High yield bonds posted third-quarter losses, as weakness in July and September more than offset the market's strong performance in August. There were several crosscurrents that affected the asset class: favorable economic trends in the U.S. that were overshadowed by technical weakness, concerns of potential asset price bubbles, and troubling macro developments in other parts of the world. The U.S. dollar was remarkably strong against this backdrop. While corporate fundamentals remained solid, investors grew more risk averse and many reduced their high yield allocations to lock in longer-term gains. Not surprisingly, lower-rated high yield bonds underperformed in this risk-averse environment. However, the high yield default rate continued to decrease, ending the quarter below 2%.
The High Yield Fund returned −1.95% in the quarter compared with −1.94% for the Credit Suisse High Yield Index and −2.06% for the Lipper High Yield Funds Average. For the 12 months ended September 30, 2014, the fund returned 7.40% versus 7.08% for the Credit Suisse High Yield Index and 5.94% for the Lipper High Yield Funds Average. The fund's average annual total returns were 7.40%, 10.21%, and 7.79% for the 1-, 5-, and 10-year periods, respectively, as of September 30, 2014. The fund's expense ratio was 0.75% as of its fiscal year ended May 31, 2014.
For up-to-date standardized total returns, including the most recent month-end performance, please click on the Performance tab, above.
Current performance may be lower or higher than the quoted past performance, which cannot guarantee future results.
Share price, principal value, and return will vary and you may have a gain or loss when you sell your shares.
The High Yield Fund charges a 2%
redemption fee on shares held 90 days or less.
The performance information shown does not reflect the deduction of the redemption fee;
if it did, the performance would be lower.
While we sensed a general shift toward higher-quality issuance in the high yield asset class during the third quarter, we did not make any major adjustments to the portfolio's overall positioning. In our opinion, this credit cycle still has some room to run based on the benign default outlook, and higher-rated, longer-duration bonds appear to be vulnerable to a potential sell-off in U.S. Treasuries. The portfolio's largest allocations remain in bonds rated B and BB. Much of the highest-rated exposure is in companies that we believe are upgrade candidates, and we've maintained a meaningful allocation to bank loans.

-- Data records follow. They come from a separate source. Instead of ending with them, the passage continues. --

Pathway: Toll and Imd signaling pathway - Dasypus novemcinctus (nine-banded armadillo)
KEGG pathway dnm04624
Organism: Dasypus novemcinctus (nine-banded armadillo) (Eukaryotes > Animals > Mammals > other Eutheria)
Class: Organismal Systems > Immune system

[Interactions and regulation (reference wiring, genes placed by orthology)]
* IRAK4 binds MYD88 and IRAK1.
* IRAK1 phosphorylates NFKBIA.
* NFKBIA binds REL.
* FBXW11/BTRC activates NFKBIA by ubiquitination.
* DUOX2/DUOX1 activates Hydrogen peroxide.
* MAPK12 group (MAPK12, MAPK11, MAPK14, MAPK13) activates ATF2 by phosphorylation.
* UBE2D2 group (UBE2D2, UBE2D3, UBE2D1, 111764391 [UBE2D]) binds UBE2V2 group (UBE2V2, UBE2V1, 101413700 [UBE2V], 101415367 [UBE2V]) and BIRC3/101428234 [BIRC2_3].
* UBE2V2 group binds UBE2N/101440826 [UBE2N].
* BIRC3/101428234 [BIRC2_3] binds UBE2N/101440826 [UBE2N].
* BIRC3/101428234 [BIRC2_3] binds CASP8 (ubiquitination).
* CASP8 binds FADD.
* MAP3K7 activates MAP2K7 by phosphorylation.
* MAP3K7 binds TAB2.
* MAP2K7 activates MAPK10/MAPK8/MAPK9 by phosphorylation.
* IKBKB activates NFKB1 by phosphorylation.
* FAF1 inhibits NFKB1.

[Genes]
* PGLYRP1 (101435348): peptidoglycan recognition protein [K01446]
* PGLYRP2 (101438868): peptidoglycan recognition protein [K01446]
* 101442720: peptidoglycan recognition protein [K01446]
* PGLYRP4 (101443607): peptidoglycan recognition protein [K01446]
* FADD (101415698): FAS-associated death domain protein [K02373]
* NFKB1 (101437556): LOW QUALITY PROTEIN: nuclear factor NF-kappa-B p105 subunit [K02580]
* FBXW11 (101429650): F-box/WD repeat-containing protein 11 [K03362]
* BTRC (101441891): F-box/WD repeat-containing protein 1A isoform X1 [K03362]
* CASP8 (101432853): caspase-8 [K04398; EC 3.4.22.61]
* TAB2 (101447376): TGF-beta-activated kinase 1 and MAP3K7-binding protein 2 isoform X1 [K04404]
* MAP3K7 (101416090): mitogen-activated protein kinase kinase kinase 7 isoform X1 [K04427; EC 2.7.11.25]
* MAP3K4 (101435792): mitogen-activated protein kinase kinase kinase 4 isoform X2 [K04428; EC 2.7.11.25]
* MAP2K7 (101420451): dual specificity mitogen-activated protein kinase kinase 7 isoform X1 [K04431; EC 2.7.12.2]
* MAPK10 (101416102): mitogen-activated protein kinase 10 isoform X1 [K04440; EC 2.7.11.24]
* MAPK8 (101421932): mitogen-activated protein kinase 8 isoform X1 [K04440; EC 2.7.11.24]
* MAPK9 (101423710): mitogen-activated protein kinase 9 [K04440; EC 2.7.11.24]
* MAPK12 (101415496): mitogen-activated protein kinase 12 isoform X2 [K04441; EC 2.7.11.24]
* MAPK11 (101416217): mitogen-activated protein kinase 11 isoform X1 [K04441; EC 2.7.11.24]
* MAPK14 (101425795): mitogen-activated protein kinase 14 isoform X1 [K04441; EC 2.7.11.24]
* MAPK13 (101426841): mitogen-activated protein kinase 13 isoform X2 [K04441; EC 2.7.11.24]
* JUN (101412001): transcription factor AP-1 [K04448]
* ATF2 (101414225): cyclic AMP-dependent transcription factor ATF-2 isoform X1 [K04450]
* MYD88 (101431630): LOW QUALITY PROTEIN: myeloid differentiation primary response protein MyD88 [K04729]
* IRAK1 (101419116): interleukin-1 receptor-associated kinase 1 [K04730; EC 2.7.11.1]
* IRAK4 (101411653): interleukin-1 receptor-associated kinase 4 isoform X1 [K04733; EC 2.7.11.1]
* NFKBIA (101412730): LOW QUALITY PROTEIN: NF-kappa-B inhibitor alpha [K04734]
* UBE2D2 (101414395): ubiquitin-conjugating enzyme E2 D2 [K06689; EC 2.3.2.23]
* UBE2D3 (101429606): ubiquitin-conjugating enzyme E2 D3 isoform X2 [K06689; EC 2.3.2.23]
* UBE2D1 (101439968): ubiquitin-conjugating enzyme E2 D1 isoform X2 [K06689; EC 2.3.2.23]
* 111764391: ubiquitin-conjugating enzyme E2 D [K06689; EC 2.3.2.23]
* IKBKB (101411204): inhibitor of nuclear factor kappa-B kinase subunit beta isoform X1 [K07209; EC 2.7.11.10]
* REL (101442129): proto-oncogene c-Rel [K09254]
* ANK2 (101446269): LOW QUALITY PROTEIN: ankyrin-2 [K09255]
* 101440826: ubiquitin-conjugating enzyme E2 N-like [K10580; EC 2.3.2.23]
* UBE2N (101443691): ubiquitin-conjugating enzyme E2 N [K10580; EC 2.3.2.23]
* 101413700: ubiquitin-conjugating enzyme E2 variant 2-like [K10704]
* 101415367: ubiquitin-conjugating enzyme E2 variant 1 [K10704]
* UBE2V2 (101416083): ubiquitin-conjugating enzyme E2 variant 2 [K10704]
* UBE2V1 (101442932): ubiquitin-conjugating enzyme E2 variant 1 isoform X1 [K10704]
* DUOX2 (101412118): LOW QUALITY PROTEIN: dual oxidase 2 [K13411; EC 1.6.3.1, 1.11.1.-]
* DUOX1 (101412552): dual oxidase 1 [K13411; EC 1.6.3.1, 1.11.1.-]
* BIRC3 (101427801): baculoviral IAP repeat-containing protein 3 [K16060]
* 101428234: baculoviral IAP repeat-containing protein 2/3 [K16060]
* FAF1 (101417711): FAS-associated factor 1 [K20703]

In our view, high yield is still one of the best places to invest in the fixed income universe as the fundamentals remain solid, many companies have fortified their balance sheets by issuing new debt at low rates, and demand for yield shows no sign of abating. We had been expecting a correction, but we do not believe the current weakness will persist. We think that value in the primary market will improve, and long-term-focused institutional investors will step in and add to the asset class on weakness. Our confidence is largely based on the fact that the market's underlying fundamentals are little changed and absolute yields compare favorably with other fixed income sectors. As always, our goal is to deliver high current income and attractive total returns over time, while seeking to limit the volatility inherent in our market.